Stored records:
  Ethanol <=> Acetaldehyde. Ethanol + 2 Ferricytochrome c <=> 2 Ferrocytochrome c + Acetaldehyde + 2 H+ (R05198, EC 1.1.2.8). Catalysed by alcohol dehydrogenase (cytochrome c): KJS93_12415.
  Chlorophyllide <=> Chlorophyll a. Chlorophyllide + Phytyl diphosphate <=> Chlorophyll a + Diphosphate (R06284, EC 2.5.1.62). Catalysed by chlorophyll/bacteriochlorophyll a synthase: KJS93_21160.
  Chlorophyllide b <=> Chlorophyll b. Chlorophyllide b + Phytyl diphosphate <=> Chlorophyll b + Diphosphate (R09067, EC 2.5.1.62). Catalysed by chlorophyll/bacteriochlorophyll a synthase: KJS93_21160.
  Bacteriochlorophyllide a <=> Geranylgeranyl bacteriochlorophyllide a. Geranylgeranyl diphosphate + Bacteriochlorophyllide a <=> Geranylgeranyl bacteriochlorophyllide a + Diphosphate (R11514, EC 2.5.1.133). Catalysed by chlorophyll/bacteriochlorophyll a synthase: KJS93_21160.
  D-Fructose <=> D-Fructose 6-phosphate. ATP + D-Fructose <=> ADP + D-Fructose 6-phosphate (R00760, EC 2.7.1.4). Catalysed by fructokinase: KJS93_11410, KJS93_20845.
  Sucrose <=> D-Fructose. Sucrose + H2O <=> D-Fructose + D-Glucose (R00801, EC 3.2.1.20, 3.2.1.26). Catalysed by alpha-glucosidase: KJS93_02825, KJS93_07460; beta-fructofuranosidase: KJS93_11165.
  (S)-3-Methyl-2-oxopentanoic acid + Enzyme N6-(lipoyl)lysine <=> [Dihydrolipoyllysine-residue (2-methylpropanoyl)transferase] S-(2-methylbutanoyl)dihydrolipoyllysine + CO2 (R04225, EC 1.2.4.4). Catalysed by 2-oxoisovalerate dehydrogenase E1 component: KJS93_01750, KJS93_16085, KJS93_17915.
  Enzyme N6-(dihydrolipoyl)lysine + NAD+ <=> Enzyme N6-(lipoyl)lysine + NADH + H+ (R07618, EC 1.8.1.4). Catalysed by dihydrolipoyl dehydrogenase: lpdA.

Other genes on the map:
  plsX (KJS93_07560): phosphate acyltransferase PlsX [K03621; EC 2.3.1.274]
  KJS93_09090: carbon-nitrogen hydrolase [K12251; EC 3.5.1.53]
  KJS93_02865: VCBS repeat-containing protein [K21162]
  KJS93_02965: VCBS repeat-containing protein [K21162]
  KJS93_14525: VCBS repeat-containing protein [K21162]
  KJS93_15130: VCBS repeat-containing protein [K21162]
  KJS93_15135: VCBS repeat-containing protein [K21162]
  KJS93_15840: CRTAC1 family protein [K21162]
  KJS93_15850: VCBS repeat-containing protein [K21162]
  KJS93_20830: VCBS repeat-containing protein [K21162]

Modules complete in this genome:
  Lysine biosynthesis, DAP aminotransferase pathway, aspartate => lysine (M00527)
  Valine/isoleucine biosynthesis, pyruvate => valine / 2-oxobutanoate => isoleucine (M00019)
  Cysteine biosynthesis, serine => cysteine (M00021)
  Tryptophan biosynthesis, chorismate => tryptophan (M00023)
  C10-C20 isoprenoid biosynthesis, bacteria (M00364)
  Histidine biosynthesis, PRPP => histidine (M00026)
  Threonine biosynthesis, aspartate => homoserine => threonine (M00018)
  Heme biosynthesis, plants and bacteria, glutamate => heme (M00121)
  C5 isoprenoid biosynthesis, non-mevalonate pathway (M00096)
  Leucine biosynthesis, 2-oxoisovalerate => 2-oxoisocaproate (M00432)
  dTDP-L-Rha biosynthesis, Glc-1P => dTDP-L-Rha (M00793)
  Zeaxanthin biosynthesis, lycopene => beta-carotene => zeaxanthin (M01045)

Related pathways:
  Glycolysis / Gluconeogenesis; Citrate cycle (TCA cycle); Pentose phosphate pathway; Ascorbate and aldarate metabolism; Ubiquinone and other terpenoid-quinone biosynthesis; Arginine biosynthesis; Purine metabolism; Alanine, aspartate and glutamate metabolism; Glycine, serine and threonine metabolism; Monobactam biosynthesis; Cysteine and methionine metabolism; Valine, leucine and isoleucine degradation; Valine, leucine and isoleucine biosynthesis; Lysine biosynthesis; Penicillin and cephalosporin biosynthesis; Carbapenem biosynthesis; Histidine metabolism; Tryptophan metabolism; Phenylalanine, tyrosine and tryptophan biosynthesis; Novobiocin biosynthesis; Phosphonate and phosphinate metabolism; Cyanoamino acid metabolism; Starch and sucrose metabolism; Streptomycin biosynthesis; Polyketide sugar unit biosynthesis; Acarbose and validamycin biosynthesis; Glycerophospholipid metabolism; alpha-Linolenic acid metabolism; Glyoxylate and dicarboxylate metabolism; Butanoate metabolism; Riboflavin metabolism; Pantothenate and CoA biosynthesis; Porphyrin metabolism; Terpenoid backbone biosynthesis; Carotenoid biosynthesis; Biosynthesis of various plant secondary metabolites
One subsystem of KBase model GCF_000179395.2, a genome-scale metabolic model of Corynebacterium variabile DSM 44702: 9 reactions and 5 genes.
The model file names no subsystems; reactions are grouped by the subsystem or pathway that their identifiers have in BiGG, VMH, KEGG or MetaCyc.

reaction | equation | compartment | EC | gene rule | PMID
D-ribulose 5-phosphate formate-lyase (L-3,4-dihydroxybutan-2-one 4-phosphate-forming) | D-Ribulose5-phosphate => Formate + H+ + 3-4-dihydroxy-2-butanone4-phosphate | cytosol | 4.1.99.12 | CVAR_RS07855 | -
5-amino-6-(D-ribitylamino)uracil butanedionetransferase | 4--1-D-Ribitylamino-5-aminouracil + 3-4-dihydroxy-2-butanone4-phosphate <=> 2 H2O + Phosphate + H+ + 6-7-Dimethyl-8--1-D-ribityllumazine | cytosol | 2.5.1.78 | CVAR_RS07850 | -
6,7-Dimethyl-8-(1-D-ribityl)lumazine:6,7-dimethyl-8-(1-D-ribityl)lumazine 2,3-butanediyltransferase | H+ + 2 6-7-Dimethyl-8--1-D-ribityllumazine => Riboflavin + 4--1-D-Ribitylamino-5-aminouracil | cytosol | 2.5.1.9 | CVAR_RS07860 | -
ATP:riboflavin 5'-phosphotransferase | ATP + Riboflavin <=> ADP + FMN + H+ | cytosol | 2.7.1.26 | CVAR_RS08625 | -
ATP:FMN adenylyltransferase | ATP + FMN => PPi + FAD | cytosol | 2.7.7.2 | CVAR_RS08625 | -
GTP 7,8-8,9-dihydrolase (diphosphate-forming) | 3 H2O + GTP => PPi + Formate + 3 H+ + 2,5-Diamino-6-(5'-phosphoribosylamino)-4-pyrimidineone | cytosol | 3.5.4.25 | CVAR_RS07855 | -
2,5-Diamino-6-hydroxy-4-(5-phosphoribosylamino)-pyrimidine 2-aminohydrolase | H2O + H+ + 2,5-Diamino-6-(5'-phosphoribosylamino)-4-pyrimidineone => NH3 + 5-Amino-6--5-phosphoribosylaminouracil | cytosol | 3.5.4.26 | CVAR_RS07865 | -
5-amino-6-(5-phosphoribitylamino)uracil:NADP+ 1'-oxidoreductase | NADP + 5-Amino-6--5-phosphoribitylaminouracil <=> NADPH + H+ + 5-Amino-6--5-phosphoribosylaminouracil | cytosol | 1.1.1.193 | CVAR_RS07865 | -
pyrimidine phosphatase | H2O + 5-Amino-6--5-phosphoribitylaminouracil => Phosphate + 4--1-D-Ribitylamino-5-aminouracil | cytosol | 3.1.3.-, 3.1.3.104 | - | -

Genes: CVAR_RS07855, CVAR_RS08625, CVAR_RS07850, CVAR_RS07860, CVAR_RS07865

Subsystem: Riboflavin metabolism
One subsystem of AGORA2 Streptococcus agalactiae FSL S3 105, a genome-scale metabolic model of Streptococcus agalactiae FSL S3 105, version 2.01: 24 reactions and 31 genes.

1. homoserine O-trans-acetylase, EC 2.3.1.31
   Acetyl-CoA + L-homoserine <-> O-Acetyl-L-homoserine + CoA  (cytosol)

2. O-Acetyl-L-homoserine acetate-lyase, EC 2.5.1.49
   O-Acetyl-L-homoserine + Reduced thioredoxin + thiosulfate(2-) <-> Acetate + H+ + L-homocysteine + Sulfite + Oxidized thioredoxin  (cytosol)

3. cysteine synthase (Thiosulfate), EC 2.5.1.47
   O-Acetyl-L-serine + Reduced thioredoxin + thiosulfate(2-) <-> Acetate + L-cysteine + H+ + Sulfite + Oxidized thioredoxin  (cytosol)
   Genes: SAG0023_RS19075

4. Cysteine Desulfhydrase, EC 4.4.1.1
   L-cysteine + H2O -> Hydrogen sulfide + Ammonium + Pyruvate  (cytosol)
   Genes: SAG0023_RS19485 or WP_000568321.1

5. cysteine synthase, EC 2.5.1.47
   O-Acetyl-L-serine + Hydrogen sulfide -> Acetate + L-cysteine + H+  (cytosol)
   Genes: 1154782.3.1333_5.peg

6. 3-sulfolactate bisulfite-lyase
   3-Sulfolactate <-> H+ + Pyruvate + Sulfite  (cytosol)
   Genes: SAG0023_RS15215 or WP_001116200.1

7. 3-Mercaptopyruvate:Cyanide Sulfurtransferase, EC 2.8.1.2
   3-mercaptopyruvate + Sulfite -> Pyruvate + thiosulfate(2-)  (cytosol)
   Genes: WP_000009965.1 or SAG0023_RS12795

8. L-methionine-S-oxide reductase, reversible, EC 1.8.4.13, 1.8.4.14
   L-Methionine Sulfoxide + Reduced thioredoxin <-> H2O + L-methionine + Oxidized thioredoxin  (cytosol)
   Genes: SAG0023_RS15090

9. Methionine Adenosyltransferase, EC 2.5.1.6
   ATP + H2O + L-methionine -> S-Adenosyl-L-methionine + phosphate + Diphosphate  (cytosol)
   Genes: SAG0023_RS23020 or SAG0023_RS14350 or SAG0023_RS21085

10. Methyltransferase, EC 2.1.1.-
   5 Methyltetrahydropteroyltri L glutamate + S-Adenosyl-L-homocysteine + H+ <-> S-Adenosyl-L-methionine + Tetrahydropteroyltri L glutamate  (cytosol)
   Genes: SAG0023_RS15710 or WP_000241574.1

11. S-adenosyl-L-methionine:S-adenosyl-L-methionine 3-amino-3-carboxypropyltransferase
   3 S-Adenosyl-L-methionine <-> 3 5-Methylthioadenosine + 4 H+ + Nicotianamine  (cytosol)
   Genes: SAG0023_RS19075

12. homocysteine S-methyltransferase, EC 2.1.1.10
   S-Adenosyl-L-methionine + L-homocysteine -> S-Adenosyl-L-homocysteine + H+ + L-methionine  (cytosol)
   Genes: 1154782.3.294.peg

13. Adenosylhomocysteinase, EC 3.3.1.1
   S-Adenosyl-L-homocysteine + H2O <-> Adenosine + L-homocysteine  (cytosol)
   Genes: WP_000158738.1 or SAG0023_RS19810 or WP_000128169.1

14. Cystathionine Beta-Synthase, EC 4.2.1.22
   L-homocysteine + L-serine -> L-cystathionine + H2O  (cytosol)
   Genes: 1154782.3.1333_5.peg

15. cystathionine b-lyase, EC 4.4.1.8
   L-cystathionine + H2O -> L-homocysteine + Ammonium + Pyruvate  (cytosol)
   Genes: 1154782.3.1414_18.peg

16. Homocysteine Methyltransferase, EC 2.1.1.10
   L-homocysteine + S-Methyl-L-methionine -> H+ + 2 L-methionine  (cytosol)
   Genes: WP_000532338.1 or SAG0023_RS14075

17. 5-MethyltetrahydrofolateL-homocysteine S-methyltransferase, EC 2.1.1.13
   5-Methyltetrahydrofolate + L-homocysteine <-> H+ + L-methionine + 5,6,7,8-Tetrahydrofolate  (cytosol)

18. 5 methyltetrahydropteroyltriglutamate homocysteine S methyltransferase, EC 2.1.1.14
   5 Methyltetrahydropteroyltri L glutamate + L-homocysteine -> L-methionine + Tetrahydropteroyltri L glutamate  (cytosol)
   Genes: 1154782.3.631_18.peg

19. S-adenosylhomocysteine nucleosidase reversible, EC 3.2.2.9
   S-Adenosyl-L-homocysteine + H2O <-> Adenine + S-Ribosyl-L-homocysteine  (cytosol)
   Genes: SAG0023_RS14980 and SAG0023_RS14980

20. S-ribosylhomocysteine cleavage enzyme, EC 4.4.1.21
   S-Ribosyl-L-homocysteine -> 4,5-dihydroxy-2,3-pentanedione + L-homocysteine  (cytosol)
   Genes: SAG0023_RS19215

21. 3-Mercaptolactate:NAD+ Oxidoreductase, EC 1.1.1.27
   3-Mercaptolactate + NAD+ <-> H+ + 3-mercaptopyruvate + NADH  (cytosol)
   Genes: WP_000197053.1 or SAG0023_RS20470 or SAG0023_RS23235 or QOR44_RS04470

22. 3-Mercaptopyruvate Sulfurtransferase, EC 2.8.1.2
   hydrogen cyanide + 3-mercaptopyruvate -> H+ + Pyruvate + thiocyanate  (cytosol)
   Genes: WP_000009965.1 or SAG0023_RS12795

23. Serine acetyltransferase (EC 2.3.1.30)
   Acetyl-CoA + L-serine -> O-Acetyl-L-serine + CoA  (cytosol)
   Genes: 1154782.3.1680_1.peg

24. L-Serine Ammonia-Lyase Ec:4.3.1.17
   L-serine -> Ammonium + Pyruvate  (cytosol)
   Genes: SAG0023_RS13475 and SAG0023_RS13470

Subsystem: Methionine and cysteine metabolism
1481. HMR_8633
   ATP [cytosol] + bilirubin-monoglucuronoside [cytosol] + H2O [cytosol] → ADP [cytosol] + bilirubin-monoglucuronoside [extracellular] + Pi [cytosol]
   Genes: ABCC1

1482. Bilirubin Monoglucuronide Transport Mdr (BILGLCURte)
   ATP [cytosol] + bilirubin-monoglucuronoside [cytosol] + H2O [cytosol] → ADP [cytosol] + bilirubin-monoglucuronoside [extracellular] + H+ [cytosol] + Pi [cytosol]
   Genes: ABCC1

1483. Glucuronidated Compound Transport (BILGLCURtr)
   bilirubin-monoglucuronoside [cytosol] → bilirubin-monoglucuronoside [endoplasmic reticulum]

1484. HMR 1897 (HMR_1897)
   ATP [endoplasmic reticulum] + bilirubin-monoglucuronoside [endoplasmic reticulum] + H2O [endoplasmic reticulum] → ADP [endoplasmic reticulum] + bilirubin-monoglucuronoside [extracellular] + Pi [endoplasmic reticulum]
   Genes: ABCC1

1485. Glucuronidated Compound Transport (reversible) (BILGLCURtr_REV)
   bilirubin-monoglucuronoside [endoplasmic reticulum] → bilirubin-monoglucuronoside [cytosol]

1486. HMR_8659
   cholate [extracellular] + HCO3- [cytosol] → cholate [cytosol] + HCO3- [extracellular]
   Genes: SLCO1B3

1487. HMR_1849
   2 ATP [cytosol] + cholate [cytosol] + 2 H2O [cytosol] → 2 ADP [cytosol] + cholate [extracellular] + 2 Pi [cytosol]
   Genes: ABCC3

1488. HMR_8658
   ATP [cytosol] + cholate [cytosol] + H2O [cytosol] → ADP [cytosol] + cholate [extracellular] + Pi [cytosol]
   Genes: ABCC3

1489. ABC Bile Acid Transporter (CHOLATEt3), EC 2.7.7.15
   ATP [cytosol] + cholate [cytosol] + H2O [cytosol] → ADP [cytosol] + cholate [extracellular] + H+ [cytosol] + Pi [cytosol]
   Genes: ABCC3

1490. HMR_8847
   dehydroepiandrosterone sulfate [extracellular] + HCO3- [cytosol] → dehydroepiandrosterone sulfate [cytosol] + HCO3- [extracellular]
   Genes: SLCO1B3

1491. HMR_7951
   dehydroepiandrosterone sulfate [cytosol] → dehydroepiandrosterone sulfate [endoplasmic reticulum]

1492. (reversible) (HMR_7951_REV)
   dehydroepiandrosterone sulfate [endoplasmic reticulum] → dehydroepiandrosterone sulfate [cytosol]

1493. HMR_8879
   glycocholate [extracellular] + HCO3- [cytosol] → glycocholate [cytosol] + HCO3- [extracellular]
   Genes: SLCO1B3

1494. ABC Bile Acid Transporter (GCHOLAt3)
   ATP [cytosol] + glycocholate [cytosol] + H2O [cytosol] → ADP [cytosol] + glycocholate [extracellular] + H+ [cytosol] + Pi [cytosol]
   Genes: ABCC3

1495. Resistance-Nodulation-Cell Division (Rnd) Tcdb:2.A.60.1.14 (r2159)
   HCO3- [cytosol] + S-glutathionyl-ethacrynic acid [cytosol] + Chenodeoxycholate [extracellular] → HCO3- [extracellular] + S-glutathionyl-ethacrynic acid [extracellular] + Chenodeoxycholate [cytosol]
   Genes: SLCO1A2

1496. Transport by OATP1B Carriers into Extracellular Space (C05769te3)
   coproporphyrin I [extracellular] + HCO3- [cytosol] → coproporphyrin I [cytosol] + HCO3- [extracellular]
   Genes: SLCO1B3

1497. HMR_9649
   coproporphyrin I [cytosol] → coproporphyrin I [extracellular]

1498. (reversible) (HMR_9649_REV)
   coproporphyrin I [extracellular] → coproporphyrin I [cytosol]

1499. Transport by OATP1B Carriers into Extracellular Space (C05770te4), EC 3.6.3.44
   coproporphyrin III [extracellular] + HCO3- [cytosol] → coproporphyrin III [cytosol] + HCO3- [extracellular]
   Genes: SLCO1B3

1500. Transport by Atb Binding Cassette Transporter ABCc2 into Extracellular Space (C05770te)
   ATP [cytosol] + coproporphyrin III [cytosol] + H2O [cytosol] → ADP [cytosol] + coproporphyrin III [extracellular] + H+ [cytosol] + Pi [cytosol]
   Genes: ABCB6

Required action: Exactly the lines above from the one with "Genes: SAG0023_RS15215 or WP_001116200.1" to the one with "10. Methyltransferase, EC", both included, are to be quoted; leave the rest out.

Task result:
   Genes: SAG0023_RS15215 or WP_001116200.1

7. 3-Mercaptopyruvate:Cyanide Sulfurtransferase, EC 2.8.1.2
   3-mercaptopyruvate + Sulfite -> Pyruvate + thiosulfate(2-)  (cytosol)
   Genes: WP_000009965.1 or SAG0023_RS12795

8. L-methionine-S-oxide reductase, reversible, EC 1.8.4.13, 1.8.4.14
   L-Methionine Sulfoxide + Reduced thioredoxin <-> H2O + L-methionine + Oxidized thioredoxin  (cytosol)
   Genes: SAG0023_RS15090

9. Methionine Adenosyltransferase, EC 2.5.1.6
   ATP + H2O + L-methionine -> S-Adenosyl-L-methionine + phosphate + Diphosphate  (cytosol)
   Genes: SAG0023_RS23020 or SAG0023_RS14350 or SAG0023_RS21085

10. Methyltransferase, EC 2.1.1.-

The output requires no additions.